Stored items

[Start of Attachment]

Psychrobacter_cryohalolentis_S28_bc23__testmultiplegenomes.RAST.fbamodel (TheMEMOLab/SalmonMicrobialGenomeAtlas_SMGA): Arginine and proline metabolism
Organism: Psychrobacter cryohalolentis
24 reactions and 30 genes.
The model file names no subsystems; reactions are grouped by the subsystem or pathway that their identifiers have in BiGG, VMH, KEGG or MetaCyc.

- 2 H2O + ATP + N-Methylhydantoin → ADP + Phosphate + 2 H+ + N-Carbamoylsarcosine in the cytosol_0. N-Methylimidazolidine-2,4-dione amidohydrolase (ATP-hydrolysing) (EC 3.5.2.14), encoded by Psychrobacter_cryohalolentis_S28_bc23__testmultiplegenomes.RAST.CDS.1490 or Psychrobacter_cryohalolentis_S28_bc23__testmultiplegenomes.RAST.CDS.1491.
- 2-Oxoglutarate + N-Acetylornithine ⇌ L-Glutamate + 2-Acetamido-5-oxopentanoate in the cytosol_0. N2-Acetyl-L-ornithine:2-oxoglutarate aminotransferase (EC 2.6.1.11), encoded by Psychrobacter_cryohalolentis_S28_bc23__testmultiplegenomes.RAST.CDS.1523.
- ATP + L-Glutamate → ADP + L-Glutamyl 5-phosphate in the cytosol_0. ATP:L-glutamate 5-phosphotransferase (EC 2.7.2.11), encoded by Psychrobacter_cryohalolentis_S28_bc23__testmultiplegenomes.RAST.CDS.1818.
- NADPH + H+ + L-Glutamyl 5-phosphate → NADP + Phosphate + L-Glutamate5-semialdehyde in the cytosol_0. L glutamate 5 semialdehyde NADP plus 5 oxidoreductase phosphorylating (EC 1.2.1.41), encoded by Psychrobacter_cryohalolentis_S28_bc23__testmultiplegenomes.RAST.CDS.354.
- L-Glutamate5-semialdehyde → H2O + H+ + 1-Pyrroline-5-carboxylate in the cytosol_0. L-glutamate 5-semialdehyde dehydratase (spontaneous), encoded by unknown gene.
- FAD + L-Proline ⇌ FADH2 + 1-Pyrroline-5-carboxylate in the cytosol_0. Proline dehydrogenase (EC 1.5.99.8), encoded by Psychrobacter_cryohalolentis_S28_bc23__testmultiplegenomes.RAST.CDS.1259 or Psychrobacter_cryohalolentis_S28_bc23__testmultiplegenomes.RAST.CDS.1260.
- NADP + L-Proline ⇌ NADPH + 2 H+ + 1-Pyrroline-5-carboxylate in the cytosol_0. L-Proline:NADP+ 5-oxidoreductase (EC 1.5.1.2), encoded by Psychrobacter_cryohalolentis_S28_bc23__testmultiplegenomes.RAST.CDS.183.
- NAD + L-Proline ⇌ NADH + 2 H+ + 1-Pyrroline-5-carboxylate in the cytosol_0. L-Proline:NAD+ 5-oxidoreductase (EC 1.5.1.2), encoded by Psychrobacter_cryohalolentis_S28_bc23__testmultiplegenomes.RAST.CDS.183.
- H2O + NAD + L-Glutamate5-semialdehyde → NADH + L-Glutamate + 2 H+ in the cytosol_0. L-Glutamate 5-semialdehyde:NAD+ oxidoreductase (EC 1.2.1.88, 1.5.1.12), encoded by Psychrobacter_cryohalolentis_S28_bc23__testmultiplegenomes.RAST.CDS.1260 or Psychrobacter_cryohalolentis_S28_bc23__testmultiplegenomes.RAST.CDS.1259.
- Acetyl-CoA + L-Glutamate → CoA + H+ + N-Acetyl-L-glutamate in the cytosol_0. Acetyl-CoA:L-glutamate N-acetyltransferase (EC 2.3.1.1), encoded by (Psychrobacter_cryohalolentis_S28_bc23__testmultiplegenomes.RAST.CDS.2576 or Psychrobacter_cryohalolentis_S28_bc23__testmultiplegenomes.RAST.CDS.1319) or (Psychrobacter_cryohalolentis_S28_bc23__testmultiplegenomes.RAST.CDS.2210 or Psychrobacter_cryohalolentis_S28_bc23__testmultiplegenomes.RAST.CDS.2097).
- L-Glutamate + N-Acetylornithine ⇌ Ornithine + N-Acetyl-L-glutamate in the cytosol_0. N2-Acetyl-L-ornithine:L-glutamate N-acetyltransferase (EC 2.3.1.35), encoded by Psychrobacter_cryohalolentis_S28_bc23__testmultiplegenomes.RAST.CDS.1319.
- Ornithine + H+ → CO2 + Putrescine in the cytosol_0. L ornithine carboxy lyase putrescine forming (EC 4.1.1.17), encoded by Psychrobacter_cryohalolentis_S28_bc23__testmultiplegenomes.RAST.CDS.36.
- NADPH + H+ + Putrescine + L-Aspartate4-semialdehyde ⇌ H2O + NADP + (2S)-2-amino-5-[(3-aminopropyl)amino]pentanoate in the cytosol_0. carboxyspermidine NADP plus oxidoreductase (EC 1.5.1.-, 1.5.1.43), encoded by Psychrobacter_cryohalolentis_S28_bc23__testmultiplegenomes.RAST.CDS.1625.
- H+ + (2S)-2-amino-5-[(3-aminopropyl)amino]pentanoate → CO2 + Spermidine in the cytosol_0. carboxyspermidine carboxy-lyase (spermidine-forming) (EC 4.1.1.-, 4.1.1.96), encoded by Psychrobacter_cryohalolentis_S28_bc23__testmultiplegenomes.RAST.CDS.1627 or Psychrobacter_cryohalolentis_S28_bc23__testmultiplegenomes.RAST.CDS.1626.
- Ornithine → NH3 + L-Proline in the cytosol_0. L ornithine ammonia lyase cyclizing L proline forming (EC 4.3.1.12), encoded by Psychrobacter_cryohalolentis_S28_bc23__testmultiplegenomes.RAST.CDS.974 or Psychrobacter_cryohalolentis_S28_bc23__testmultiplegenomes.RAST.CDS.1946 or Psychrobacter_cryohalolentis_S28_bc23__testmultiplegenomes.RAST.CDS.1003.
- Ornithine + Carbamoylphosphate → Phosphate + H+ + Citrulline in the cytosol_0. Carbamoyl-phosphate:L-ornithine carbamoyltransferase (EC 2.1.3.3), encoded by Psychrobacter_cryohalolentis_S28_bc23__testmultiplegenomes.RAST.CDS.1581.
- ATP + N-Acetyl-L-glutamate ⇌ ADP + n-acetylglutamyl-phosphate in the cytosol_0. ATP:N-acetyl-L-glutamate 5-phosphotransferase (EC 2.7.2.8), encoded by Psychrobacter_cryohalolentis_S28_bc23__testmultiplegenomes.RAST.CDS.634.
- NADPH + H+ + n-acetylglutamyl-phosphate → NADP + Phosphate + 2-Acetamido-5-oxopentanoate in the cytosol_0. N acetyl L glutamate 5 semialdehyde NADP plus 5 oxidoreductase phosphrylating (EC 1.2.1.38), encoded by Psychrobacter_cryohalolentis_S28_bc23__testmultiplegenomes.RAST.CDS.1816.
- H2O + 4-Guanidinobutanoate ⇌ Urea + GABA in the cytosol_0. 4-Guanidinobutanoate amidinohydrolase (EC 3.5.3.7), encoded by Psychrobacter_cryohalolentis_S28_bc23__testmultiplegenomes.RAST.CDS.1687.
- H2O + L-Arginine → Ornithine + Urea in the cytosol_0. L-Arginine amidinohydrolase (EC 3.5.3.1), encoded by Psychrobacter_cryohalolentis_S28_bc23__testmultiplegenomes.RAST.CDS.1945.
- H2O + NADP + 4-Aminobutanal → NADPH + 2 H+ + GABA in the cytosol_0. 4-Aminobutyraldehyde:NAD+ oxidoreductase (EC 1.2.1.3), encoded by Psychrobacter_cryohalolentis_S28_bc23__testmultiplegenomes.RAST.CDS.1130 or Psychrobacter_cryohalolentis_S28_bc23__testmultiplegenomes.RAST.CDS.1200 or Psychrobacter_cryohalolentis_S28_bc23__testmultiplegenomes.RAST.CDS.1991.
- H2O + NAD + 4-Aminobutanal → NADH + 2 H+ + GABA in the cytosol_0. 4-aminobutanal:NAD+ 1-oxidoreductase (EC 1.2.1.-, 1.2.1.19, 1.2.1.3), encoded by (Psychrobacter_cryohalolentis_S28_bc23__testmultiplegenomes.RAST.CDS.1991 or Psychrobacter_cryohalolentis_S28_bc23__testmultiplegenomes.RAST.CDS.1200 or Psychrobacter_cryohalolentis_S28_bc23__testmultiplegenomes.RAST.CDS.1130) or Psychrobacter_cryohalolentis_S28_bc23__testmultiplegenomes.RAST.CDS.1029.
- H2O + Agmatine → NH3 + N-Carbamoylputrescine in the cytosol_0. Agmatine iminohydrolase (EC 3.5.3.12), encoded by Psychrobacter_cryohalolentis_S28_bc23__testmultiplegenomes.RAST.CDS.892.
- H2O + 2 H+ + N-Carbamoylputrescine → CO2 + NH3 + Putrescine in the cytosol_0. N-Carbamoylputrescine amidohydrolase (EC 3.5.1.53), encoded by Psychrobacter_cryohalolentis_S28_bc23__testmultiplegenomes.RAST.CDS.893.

[End of Attachment]
[Start of Attachment]

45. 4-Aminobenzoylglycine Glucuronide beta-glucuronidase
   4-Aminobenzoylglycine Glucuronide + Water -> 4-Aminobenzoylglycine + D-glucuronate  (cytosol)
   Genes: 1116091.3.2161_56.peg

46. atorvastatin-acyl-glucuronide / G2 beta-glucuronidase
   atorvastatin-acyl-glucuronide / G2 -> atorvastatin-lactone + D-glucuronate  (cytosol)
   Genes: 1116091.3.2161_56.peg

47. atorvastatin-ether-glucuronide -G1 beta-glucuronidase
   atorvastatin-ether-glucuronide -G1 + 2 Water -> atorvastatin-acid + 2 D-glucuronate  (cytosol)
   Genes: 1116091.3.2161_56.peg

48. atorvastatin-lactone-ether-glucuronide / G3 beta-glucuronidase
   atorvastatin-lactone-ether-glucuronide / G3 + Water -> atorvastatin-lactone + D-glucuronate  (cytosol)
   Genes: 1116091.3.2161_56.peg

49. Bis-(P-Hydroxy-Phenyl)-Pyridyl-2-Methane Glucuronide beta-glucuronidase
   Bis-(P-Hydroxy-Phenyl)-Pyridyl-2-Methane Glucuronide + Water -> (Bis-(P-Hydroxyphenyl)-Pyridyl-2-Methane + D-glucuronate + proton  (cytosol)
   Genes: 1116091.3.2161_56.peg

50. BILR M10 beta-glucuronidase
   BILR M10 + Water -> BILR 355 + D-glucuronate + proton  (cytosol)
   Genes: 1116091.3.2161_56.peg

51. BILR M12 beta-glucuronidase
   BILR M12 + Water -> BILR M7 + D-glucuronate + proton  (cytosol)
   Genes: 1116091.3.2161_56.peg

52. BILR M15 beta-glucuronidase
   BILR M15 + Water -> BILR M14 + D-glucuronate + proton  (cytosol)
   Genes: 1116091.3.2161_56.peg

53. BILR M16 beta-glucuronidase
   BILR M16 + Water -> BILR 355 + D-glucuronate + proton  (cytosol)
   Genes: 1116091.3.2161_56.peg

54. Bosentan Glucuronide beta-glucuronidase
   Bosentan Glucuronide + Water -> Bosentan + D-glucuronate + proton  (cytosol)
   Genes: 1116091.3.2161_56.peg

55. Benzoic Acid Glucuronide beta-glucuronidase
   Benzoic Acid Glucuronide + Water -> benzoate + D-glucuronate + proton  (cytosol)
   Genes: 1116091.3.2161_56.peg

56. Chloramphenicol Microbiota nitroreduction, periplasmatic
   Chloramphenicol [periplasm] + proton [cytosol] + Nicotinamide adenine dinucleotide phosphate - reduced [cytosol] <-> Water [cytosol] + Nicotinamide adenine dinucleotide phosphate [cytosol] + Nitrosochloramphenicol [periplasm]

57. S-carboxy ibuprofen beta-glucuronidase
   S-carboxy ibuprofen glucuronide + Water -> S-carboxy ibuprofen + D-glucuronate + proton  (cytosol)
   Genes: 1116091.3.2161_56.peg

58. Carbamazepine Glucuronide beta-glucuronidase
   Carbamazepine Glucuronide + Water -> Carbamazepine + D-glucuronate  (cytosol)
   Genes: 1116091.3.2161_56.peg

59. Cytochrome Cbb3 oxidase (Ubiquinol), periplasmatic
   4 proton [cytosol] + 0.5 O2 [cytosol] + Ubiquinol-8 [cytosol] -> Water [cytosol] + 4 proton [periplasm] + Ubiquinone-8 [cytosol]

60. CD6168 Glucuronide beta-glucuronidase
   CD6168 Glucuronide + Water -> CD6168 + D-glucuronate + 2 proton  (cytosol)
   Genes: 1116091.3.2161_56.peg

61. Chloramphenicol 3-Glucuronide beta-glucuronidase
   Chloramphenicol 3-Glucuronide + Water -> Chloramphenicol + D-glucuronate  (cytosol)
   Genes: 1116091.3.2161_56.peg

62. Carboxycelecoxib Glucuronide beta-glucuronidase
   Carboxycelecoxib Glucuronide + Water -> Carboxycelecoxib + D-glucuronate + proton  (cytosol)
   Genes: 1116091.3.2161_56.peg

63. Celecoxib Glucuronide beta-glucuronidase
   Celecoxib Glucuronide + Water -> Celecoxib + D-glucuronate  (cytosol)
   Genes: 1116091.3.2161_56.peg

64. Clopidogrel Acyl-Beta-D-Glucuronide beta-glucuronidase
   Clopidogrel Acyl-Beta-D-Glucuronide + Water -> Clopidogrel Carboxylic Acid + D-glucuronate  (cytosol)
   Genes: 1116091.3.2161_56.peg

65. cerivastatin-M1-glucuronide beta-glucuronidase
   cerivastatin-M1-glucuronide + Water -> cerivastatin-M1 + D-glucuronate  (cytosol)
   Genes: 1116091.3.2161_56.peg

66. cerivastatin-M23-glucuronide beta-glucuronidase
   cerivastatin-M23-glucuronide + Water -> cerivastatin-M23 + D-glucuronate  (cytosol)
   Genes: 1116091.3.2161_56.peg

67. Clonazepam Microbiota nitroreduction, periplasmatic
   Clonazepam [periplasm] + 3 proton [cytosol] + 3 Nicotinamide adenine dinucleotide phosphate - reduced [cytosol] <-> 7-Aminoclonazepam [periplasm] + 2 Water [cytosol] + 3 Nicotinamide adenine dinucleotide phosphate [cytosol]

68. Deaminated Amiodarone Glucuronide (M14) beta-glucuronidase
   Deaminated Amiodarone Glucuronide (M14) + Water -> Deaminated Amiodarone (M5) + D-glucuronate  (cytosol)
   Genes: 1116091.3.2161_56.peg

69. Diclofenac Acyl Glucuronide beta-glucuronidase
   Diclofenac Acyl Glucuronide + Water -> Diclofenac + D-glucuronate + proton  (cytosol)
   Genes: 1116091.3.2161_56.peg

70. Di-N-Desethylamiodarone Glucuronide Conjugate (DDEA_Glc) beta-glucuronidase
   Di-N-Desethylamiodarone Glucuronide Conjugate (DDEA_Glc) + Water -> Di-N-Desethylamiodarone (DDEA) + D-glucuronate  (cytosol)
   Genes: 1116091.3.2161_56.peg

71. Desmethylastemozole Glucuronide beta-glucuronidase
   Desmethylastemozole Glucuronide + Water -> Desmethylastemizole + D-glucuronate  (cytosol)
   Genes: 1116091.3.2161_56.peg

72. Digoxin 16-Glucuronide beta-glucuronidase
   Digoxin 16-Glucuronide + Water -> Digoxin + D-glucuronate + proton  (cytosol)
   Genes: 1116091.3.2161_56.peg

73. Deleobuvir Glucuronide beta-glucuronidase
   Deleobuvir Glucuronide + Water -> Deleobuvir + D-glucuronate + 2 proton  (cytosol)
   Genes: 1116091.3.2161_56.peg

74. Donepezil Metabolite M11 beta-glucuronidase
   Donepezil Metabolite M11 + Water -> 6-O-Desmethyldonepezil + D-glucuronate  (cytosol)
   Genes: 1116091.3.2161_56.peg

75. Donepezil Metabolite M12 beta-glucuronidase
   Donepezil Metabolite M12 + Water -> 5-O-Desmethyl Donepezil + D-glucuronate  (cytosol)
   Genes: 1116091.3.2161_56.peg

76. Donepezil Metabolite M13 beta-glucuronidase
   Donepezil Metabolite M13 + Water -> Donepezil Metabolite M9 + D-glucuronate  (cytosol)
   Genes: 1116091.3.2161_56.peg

[End of Attachment]

■ Task prompt ■
From the line that has "4-Aminobenzoylglycine Glucuronide +" through the line that has "atorvastatin-acyl-glucuronide / G2 ->", copy every line exactly as it appears above, and leave out all others.

■ Written solution ■
   4-Aminobenzoylglycine Glucuronide + Water -> 4-Aminobenzoylglycine + D-glucuronate  (cytosol)
   Genes: 1116091.3.2161_56.peg

46. atorvastatin-acyl-glucuronide / G2 beta-glucuronidase
   atorvastatin-acyl-glucuronide / G2 -> atorvastatin-lactone + D-glucuronate  (cytosol)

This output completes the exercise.